A University of Aberdeen scientist and mum-of-four has successfully juggled work and a busy home life to pen her first children’s novel.
Keep Her Safe is the work of lab manager Dr Delyth Reid who has used the pen name D.M. Simons on the thriller, which is for children aged 10 and over.
Delyth spent two years writing and polishing the page-turner, which sees three 13-year-olds encounter a strange human-like cloned creature during a camping holiday on the Isle of Skye.

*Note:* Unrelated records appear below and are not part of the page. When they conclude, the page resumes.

Source: Rummagene, which extracts columns of genes from supplementary tables. Genes are given as human symbols even where the study used another organism, and not in the table's order.

Genes (1044): ABHD16B, ABR, ACAP3, ACTG1, ACTL10, ACTN4, ACYP2, ADAMTS15, ADAMTSL2, ADAT3, ADCYAP1, ADGRB2, ADI1, ADRM1, ADSS1, AFAP1L1, AFMID, AGBL4, AGMO, AGPAT5, AGT, AGXT, AK9, AKAP8, AKR1C2, AKR1C3, ALDH3A2, ALG12, ALLC, AMIGO2, AMN1, ANG, ANGPT2, ANGPTL2, ANKEF1, ANKRD10, ANKRD39, ANXA2R, AP2S1, AP3D1, APOBEC2, APRT, ARB2A, ARF6, ARHGAP29, ARHGAP42, ARHGAP5, ARHGEF2, ARHGEF7, ARID1A, ARID1B, ARL4A, ARL4C, ARMH1, ARRB1, ARRB2, ARRDC3, ASB15, ASB3, ASCL1, ASF1A, ASIC2, ATG101, ATP5F1D, ATP5MC2, ATP5PD, ATP6V0E1, ATP8B1, ATPAF2, ATPSCKMT, AXIN2, B3GNT5, B9D1, BAALC, BAHCC1, BAIAP2, BAIAP3, BANP, BCKDHA, BCL2, BCL2L1, BCL3, BCL7C, BCOR, BDKRB1, BDKRB2, BHLHE40, BICRA, BIRC5, BLVRA, BMF, BMP2, BPHL, BRAT1, BRCA2, BRICD5, BSND, BTBD19, BTBD3, BTG2, BUB1B, C12orf42, C20orf144, C2CD4A, C3orf18, CA5A, CABLES2, CABP7, CADM1, CADPS2, CAMK1D, CAMKK1, CAPN9, CASD1, CASTOR1, CBARP, CBX2, CBX3, CBX4, CBX5, CBX6, CCDC106, CCDC137, CCDC40, CCDC57, CCDC9B, CCND1, CCND3, CCNL1, CCT5, CCT6A, CD164, CD2AP, CD99L2, CDC25B, CDC42EP3, CDC42EP4, CDC45, CDK10, CDK5R2, CDK9, CDRT4, CDT1, CDV3, CDX2, CEACAM16, CEBPB, CENPV, CEP41, CEP72, CERK, CFAP410, CHAC2, CHD2, CHD6, CHD7, CHMP1A, CHN2, CHRAC1, CHRNA3, CHST11, CHST8, CIAO2A, CIC, CILK1, CISD3, CKLF, CKLF-CMTM1, CKS1B, CLDN5, CLEC16A, CLHC1, CNKSR3, CNOT8, COG4, COL16A1, COL22A1, COLEC11, COMMD3, COMMD3-BMI1, COPS3, CORO1C, COX4I1, CPD, CPLANE2, CPLX2, CPSF3, CREB5, CRELD2, CSF3, CSMD3, CSNK1A1, CSNK1D, CTC1, CTDSP1, CTF1, CTRL, CUEDC1, CUL4A, CXCL2, CXXC5, CYB5D1, CYBC1, CYC1, CYSTM1, DACH1, DAGLA, DBH, DBNDD1, DCTN6, DDC, DDIT4, DDRGK1, DDX11, DDX54, DEDD2, DENND4A, DENND4B, DEXI, DGKZ, DIP2C, DLGAP4, DLL1, DLL3, DLL4, DNMT3A, DOCK5, DPM2, DPM3, DPYSL2, DRC10, DRC4, DUSP1, DUSP10, DUSP4, DUSP6, DYNLT1, DYNLT4, ECEL1, ECH1, EEIG1, EFHC1, EFNA1, EFNA5, EFR3A, EGFR, EGLN3, EHBP1L1, EIF1, EIF3K, EIF4A3, EIPR1, ELAC2, ELAVL4, ELF3, ELL, ELMO1, ELOVL5, EMC8, EML6, EMSY, ENC1, ENDOV, ENO1, ENSA, ENTPD6, EPHA4, EPHX1, ERBB2, ERLEC1, ERLIN2, ETAA1, ETFBKMT, ETS1, ETS2, ETV1, EXOC2, EXOSC5, EXTL3, FAAP100, FADS1, FADS2, FAM120B, FAM131C, FAM135B, FAM167A, FAM174B, FAM174C, FAM178B, FAM47E, FAM89B, FANCA, FARP1, FASTKD5, FAT1, FBRSL1, FBXL15, FBXO25, FBXO9, FGF14, FGF9, FGGY, FGL1, FIG4, FIP1L1, FKBP10, FKBP2, FKBP9, FLCN, FLOT1, FN3KRP, FOS, FOSL2, FOXA1, FOXA2, FOXC1, FOXJ3, FOXK1, FOXN3, FRY, FSCN2, FURIN, FZD1, GAA, GADD45A, GADD45B, GADD45G, GAL3ST3, GAREM1, GATAD2A, GATAD2B, GATD3, GCLC, GDAP1, GEM, GID4, GINS2, GMEB2, GNA12, GNA15, GNB1L, GNG4, GNL3L, GOLGA7B, GOLPH3, GPATCH4, GPC6, GPHN, GPRC5C, GPX4, GRP, GRPEL2, GSE1, GSK3A, GTF2A1, GTSE1, GULP1, HDAC4, HDDC3, HECTD3, HEMK1, HES1, HES6, HEXD, HEXIM2, HEY1, HIF1A, HIVEP2, HMHB1, HMOX1, HNRNPA1, HNRNPA2B1, HNRNPL, HOXB7, HOXB8, HOXB9, HOXD8, HPCAL1, HS6ST1, HSP90B1, HYAL2, ID1, ID2, ID3, IDH2, IER2, IER3, IER5, IER5L, IGF2BP3, IGFBP2, IGFBP5, IGSF21, IKBKB, INF2, ING1, INHBA, INSM1, INTS1, IP6K3, IRF1, IRF2BP2, IRF2BPL, IRS2, ISG15, ISG20L2, ITGB1BP1, ITPA, ITPK1, ITPKB, IZUMO4, JADE1, JADE2, JAG2, JAM3, JAZF1, JMJD8, JPT1, JTB, JUN, JUNB, JUND, KAZALD1, KBTBD2, KCNB2, KCND3, KCNE4, KCNH2, KCNK10, KCNK9, KCTD12, KCTD14, KCTD2, KDM5C, KDM6B, KDM8, KHDC4, KIAA0825, KIF26A, KIF26B, KLF10, KLF13, KLF6, KLF7, KLHDC4, KLHDC8A, KMT5A, KRTAP10-5, KRTCAP2, KXD1, LAMA5, LAPTM5, LARGE2, LBR, LDLRAD4, LFNG, LGALS3BP, LIF, LIFR, LKAAEAR1, LNX2, LPCAT1, LRATD1, LRFN2, LRFN4, LRIG1, LRP5, LRRC10B, LRRC26, LRRC27, LRRC45, LRRC75A, LRRFIP1, LSM12, LSM14A, LSM14B, LSM4, LSM7, LTO1, LZTS2, LZTS3, MAB21L4, MAFF, MAFK, MAML3, MAMSTR, MAN1C1, MAP2K3, MAP3K11, MAP3K12, MAP3K5, MAP4K1, MAP6D1, MAPK7, MAPK8IP1, MAPT, MARCKS, MARK1, MAT2A, MATN1, MATR3, MBP, MBTPS1, MCF2L, MCL1, MCM3AP, MCPH1, MCRIP1, MDC1, MED10, MED9, MEF2D, MEGF11, MEIS1, METTL25B, MFHAS1, MGAT4A, MICAL1, MIDN, MIF, MKKS, MKLN1, MLLT6, MNT, MOB3A, MPG, MPRIP, MRGBP, MRPL28, MRPS12, MRPS23, MSI2, MTMR7, MTRFR, MTSS2, MTTP, MTUS1, MTX1, MYC, MYH9, MYL12A, MYT1, MYT1L, NAA38, NACC2, NAIF1, NALF1, NAV1, NAV2, NAXD, NAXE, NBEA, NCALD, NCAM1, NCOR1, NCOR2, NDRG1, NDUFA11, NDUFAF8, NEBL, NECTIN1, NEURL1B, NFIA, NFKBIA, NFKBIB, NFYA, NIPSNAP2, NKAIN2, NKX2-1, NNMT, NOVA1, NPAS3, NPTX1, NR2F1, NR3C1, NR4A1, NR4A2, NRARP, NRG1, NRM, NRN1, NRP1, NT5M, NTHL1, NTN3, NUAK2, NUP85, OARD1, ODC1, OGFOD2, OGFOD3, OPRL1, OR51D1, ORC6, OSBPL2, OTULINL, OXLD1, P3H4, P4HB, PARVB, PAX9, PBX1, PBX3, PCBP1, PCGF2, PCID2, PCM1, PCNX3, PCSK1, PCSK2, PDE10A, PDE4D, PDGFRA, PDGFRL, PDK4, PDRG1, PDSS2, PDX1, PEDS1, PEDS1-UBE2V1, PEF1, PEG10, PELI2, PEMT, PEPD, PER1, PERP, PEX10, PEX16, PEX5L, PFAS, PFN2, PGAP3, PGM2L1, PHC2, PHLDA1, PIF1, PIGL, PIGP, PIM3, PIPOX, PITPNC1, PITPNM1, PITPNM2, PITX1, PLPP3, PLXNA2, PLXND1, PMAIP1, PMEPA1, PMP22, POLR1D, POU2AF3, POU2F2, PPCS, PPDPFL, PPFIA4, PPP1CA, PPP1CB, PPP1R18, PPP1R27, PPP1R3B, PPP1R9B, PPP6R1, PRCC, PRELID3B, PRKD1, PROX1, PRR14, PRXL2B, PSD, PSMA7, PSMB10, PSMB3, PSMD5, PSME3IP1, PSMG3, PSPH, PTCH1, PTGR3, PTMA, PTP4A3, PTPRH, PTPRU, PURA, PUSL1, PXDN, PXYLP1, PYGB, RAB11A, RAB30, RAB40C, RABGEF1, RAI1, RALYL, RANBP3, RANGAP1, RAP1GAP2, RAPGEF1, RAPGEF5, RARA, RASA3, RASD1, RASSF1, RASSF5, RBCK1, RBFOX2, RBM20, RDH10, RERE, RET, REV3L, REX1BD, RHOB, RICTOR, RIN2, RINL, RITA1, RNASE4, RNASEH1, RNF19A, RNF213, ROBO1, RORA, RORC, RPH3AL, RPL13, RPL22, RPL26, RPL26L1, RPL28, RPL38, RPL7, RPS19BP1, RPS21, RPS27, RPS27A, RPS5, RPS6KB2, RRM2, RSPRY1, RSRP1, RTL10, RTL6, RTN4, RUNX1T1, S100A2, S100A6, SAMD13, SARDH, SARS2, SATB2, SBDS, SBNO2, SC5D, SCAMP4, SCAND3, SCARB2, SCFD2, SCGN, SCLY, SCOC, SEC11C, SEC14L1, SECTM1, SELPLG, SEMA4B, SEMA4C, SEPTIN9, SERPINH1, SERTAD1, SERTAD2, SERTAD3, SERTM1, SETBP1, SF3B2, SF3B3, SGCE, SGSM2, SH2D6, SH3BP4, SH3TC1, SHC1, SHF, SIK1, SIK2, SINHCAF, SIPA1L3, SIRAL2, SIRT2, SIVA1, SIX1, SIX2, SKIDA1, SLC1A5, SLC25A10, SLC25A25, SLC25A45, SLC27A3, SLC29A2, SLC2A11, SLC35G6, SLC36A4, SLC38A10, SLC6A17, SLC6A18, SLC6A6, SLC7A2, SLC7A5, SLC7A6, SLC9A8, SLF1, SLITRK6, SLX4IP, SMAD7, SMG6, SMOC1, SNAI2, SNAP25, SNTG1, SNX1, SOBP, SOCS3, SOX11, SOX12, SOX2, SOX4, SPATA33, SPEN, SPG7, SPPL2B, SPRY4, SPTAN1, SPTB, SPTBN1, SPTBN5, SREBF1, SREBF2, SRL, SRP14, SRR, SRSF1, SS18L1, SSBP3, SSBP4, SSH1, SSTR5, ST18, ST6GAL2, STARD3, STC1, STK24, STK32C, STKLD1, STMN3, STX10, STX16, STXBP5, SUN2, SURF4, SUSD6, SV2B, SVIL, SYBU, SYK, SYT1, SYT13, SYT4, SYT7, SYTL3, TACC2, TAF8, TARBP2, TBC1D10C, TBC1D16, TBC1D22A, TBL1XR1, TBX18, TCEA2, TCF12, TEF, TENT4A, TENT5A, TEPSIN, TERT, TFAP4, TGFA, TGFB2, THAP12, THBS3, THTPA, TIMM50, TIMP2, TK1, TK2, TKT, TLE5, TMC6, TMC8, TMEM106B, TMEM107, TMEM11, TMEM151A, TMEM18, TMEM181, TMEM184A, TMEM235, TMEM238, TMEM250, TMEM53, TMEM61, TMEM63C, TMEM88, TMSB4X, TNFAIP2, TNFRSF19, TNFRSF21, TNRC18, TOB1, TOX, TOX3, TPCN1, TPD52, TPD52L2, TPGS1, TPM1, TPP2, TRAF3IP2, TRAPPC12, TRAPPC9, TRIB1, TRIB2, TRIB3, TRIM16, TRIM27, TRIM46, TRIM55, TRIM67, TRIM8, TRIM9, TRIO, TRMT10A, TRPV2, TSC2, TSC22D1, TSHZ1, TSN, TSPAN11, TSPEAR, TSPYL2, TSR1, TTC19, TTC24, TTC3, TTC39C, TTYH3, TUBB, TUBB2A, TUBB2B, TUBB4B, TUBGCP2, TUSC3, TXN2, TYW1, UBA52, UBAC1, UBB, UBE2D2, UBE2G2, UBE2I, UBE2QL1, UBE2V1, UBL4B, UBOX5, UBR4, UCK2, UCKL1, UFD1, UNC45A, UQCC2, URM1, UROD, USP32, USP36, UVRAG, VAV2, VEZF1, VMAC, VPS13C, VPS35, VSTM2A, VWDE, WDR87, WFIKKN1, WNT4, WNT9A, WSB1, XBP1, XTBD1, YBEY, YIF1A, YWHAG, YWHAQ, YWHAZ, ZAR1L, ZBTB18, ZBTB4, ZBTB40, ZBTB45, ZBTB7B, ZC3H3, ZCCHC2, ZCCHC3, ZEB1, ZFAND2A, ZFAT, ZFHX3, ZFP36L2, ZKSCAN8, ZMAT4, ZMYND12, ZNF184, ZNF205, ZNF213, ZNF251, ZNF337, ZNF511, ZNF516, ZNF526, ZNF608, ZNF622, ZNF689, ZNF696, ZNF703, ZNF706, ZNF747, ZNF778, ZNF79, ZNRD2, ZNRF1, ZNRF2, ZSCAN16, ZSWIM5, ZSWIM7
Column: 41467_2024_50387_MOESM4_ESM.xlsx-SHP77-gene_names

Genes (113): ACTN4, AGR2, ANXA13, ANXA2, ANXA4, APIP, APPL2, ARF6, ARRB1, ATP8B1, BCL3, BHLHE40, CAPN2, CASZ1, CD44, CDH1, CEACAM6, CENPT, CHN2, CLDN4, CMIP, DUSP1, DUSP6, E2F2, EFHC1, EFHD2, EHF, ELF3, EPB41L1, EPHA2, ERLN, ERRFI1, EXT1, FGFR2, FHL2, FLNB, FLOT1, FOS, FTH1, GADD45A, GATA6, GPA33, GRHL2, GSE1, HES1, ID2, ID3, IER2, IER3, IFNLR1, IL20RA, INSIG1, INSM1, IRF2BP2, IRF2BPL, KLF5, KLF6, KPNA7, KRT15, KRT18, KRT19, KRT8, LGALS3, LGALS4, LLGL2, LRATD2, LRRFIP1, MIDEAS, MYC, NEDD9, NHSL3, NUTF2, PCBP1, PDHX, PDXK, PEDS1, PEDS1-UBE2V1, POU2AF3, PPP1R15B, PTMA, RAPGEF5, RFX2, RIN2, RSBN1L, S100A10, SH3PXD2A, SLC2A1, SLC9A1, SMAD3, SMIM5, SOCS6, SPATA2, SPTBN1, STX10, TCP11L2, THAP11, TM4SF1, TMC5, TMEM94, TNS3, TOB1, TPPP3, TRIB1, UBXN10, USP3, VPS37B, WDR11, YWHAZ, ZFP36L2, ZMYND8, ZNF217, ZNF703, ZNF706
Column: 41467_2024_50387_MOESM4_ESM.xlsx-SNU16-gene_names
Source: Rummagene, which extracts columns of genes from supplementary tables. Genes are given as human symbols even where the study used another organism, and not in the table's order.

Genes (5): CAV1, TES, FOXP2, ST7, MDFIC
Column: 1476-4598-9-190.nxml--Gene_Link
Caption: Based on the NCBI database, there were total of 2**1**  SNPs with frequency of LOH > 30% detected in 75 paired tumor tissue and matched adjacent normal tissue samples from GC patientsFOXP2TESMDFICST7CAV1

Paper: PMC2915979
Paper: PMC9280037
Source: Rummagene, which extracts columns of genes from supplementary tables. Genes are given as human symbols even where the study used another organism, and not in the table's order.

Column: Table1.DOCX-0-Primer_name
Caption: Click here for additional data file
Genes (12): HSD3B1 SDC1 GATA3 MMP2 CYP19A1 ITGA5 CGA HLA-G ITGA1 FGF8 GAPDH KRT7
Source: Rummagene, which extracts columns of genes from supplementary tables. Genes are given as human symbols even where the study used another organism, and not in the table's order.

Genes (7): SUMO2, ACSL1, CD36, CPT1A, SENP2, SETDB1, PCNA
Column: mmc1.docx-1-Antibody

Paper: PMC11277386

“The idea for the book came to me when I was walking my dog on the dunes at Balmedie,” said Delyth, who has completed a couple of writing for children courses. “The story just seemed to come out of the dunes.”
Transforming the idea into a book that has been published by Troubadour and is available at Amazon, Waterstone’s and other retailers, was a major balancing act.
“I would get up really early at weekends and write and after driving my children to their various activities I would sit in the car and tap away on my laptop while they did their sports training or music lessons,” she added.
Delyth’s father and sister proofread the book and her children Hannah (13), twins Kevin and Jamie (15) and Kyle (16) were also a great support.
“The kids were very good at helping with the dialogue,” said Delyth. “If I’d written something that was a bit too 1970s they would laugh and come up with something better!”
When Keep Her Safe was published and copies were sent to Delyth’s home she was absolutely delighted although much of this was due to motherly pride.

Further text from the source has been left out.